### What needs to be done
Please return all the records exactly, with nothing left out.

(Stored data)
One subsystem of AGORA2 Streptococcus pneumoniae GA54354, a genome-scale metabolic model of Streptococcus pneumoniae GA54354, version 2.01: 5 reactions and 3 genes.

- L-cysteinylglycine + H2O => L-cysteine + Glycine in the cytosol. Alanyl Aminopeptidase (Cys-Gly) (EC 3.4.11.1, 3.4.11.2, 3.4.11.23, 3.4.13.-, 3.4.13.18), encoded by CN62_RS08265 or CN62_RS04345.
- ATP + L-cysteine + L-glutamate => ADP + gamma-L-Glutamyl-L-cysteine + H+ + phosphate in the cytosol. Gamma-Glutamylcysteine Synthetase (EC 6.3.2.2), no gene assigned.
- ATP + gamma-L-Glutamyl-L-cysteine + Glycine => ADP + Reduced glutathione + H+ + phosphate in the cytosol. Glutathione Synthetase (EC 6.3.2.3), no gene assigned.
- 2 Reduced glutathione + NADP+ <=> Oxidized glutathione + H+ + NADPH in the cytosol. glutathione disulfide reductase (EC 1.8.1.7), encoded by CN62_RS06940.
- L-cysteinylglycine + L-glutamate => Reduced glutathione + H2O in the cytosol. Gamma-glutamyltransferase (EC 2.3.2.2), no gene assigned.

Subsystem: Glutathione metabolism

### Answer below
One subsystem of AGORA2 Streptococcus pneumoniae GA54354, a genome-scale metabolic model of Streptococcus pneumoniae GA54354, version 2.01: 5 reactions and 3 genes.

- L-cysteinylglycine + H2O => L-cysteine + Glycine in the cytosol. Alanyl Aminopeptidase (Cys-Gly) (EC 3.4.11.1, 3.4.11.2, 3.4.11.23, 3.4.13.-, 3.4.13.18), encoded by CN62_RS08265 or CN62_RS04345.
- ATP + L-cysteine + L-glutamate => ADP + gamma-L-Glutamyl-L-cysteine + H+ + phosphate in the cytosol. Gamma-Glutamylcysteine Synthetase (EC 6.3.2.2), no gene assigned.
- ATP + gamma-L-Glutamyl-L-cysteine + Glycine => ADP + Reduced glutathione + H+ + phosphate in the cytosol. Glutathione Synthetase (EC 6.3.2.3), no gene assigned.
- 2 Reduced glutathione + NADP+ <=> Oxidized glutathione + H+ + NADPH in the cytosol. glutathione disulfide reductase (EC 1.8.1.7), encoded by CN62_RS06940.
- L-cysteinylglycine + L-glutamate => Reduced glutathione + H2O in the cytosol. Gamma-glutamyltransferase (EC 2.3.2.2), no gene assigned.

Subsystem: Glutathione metabolism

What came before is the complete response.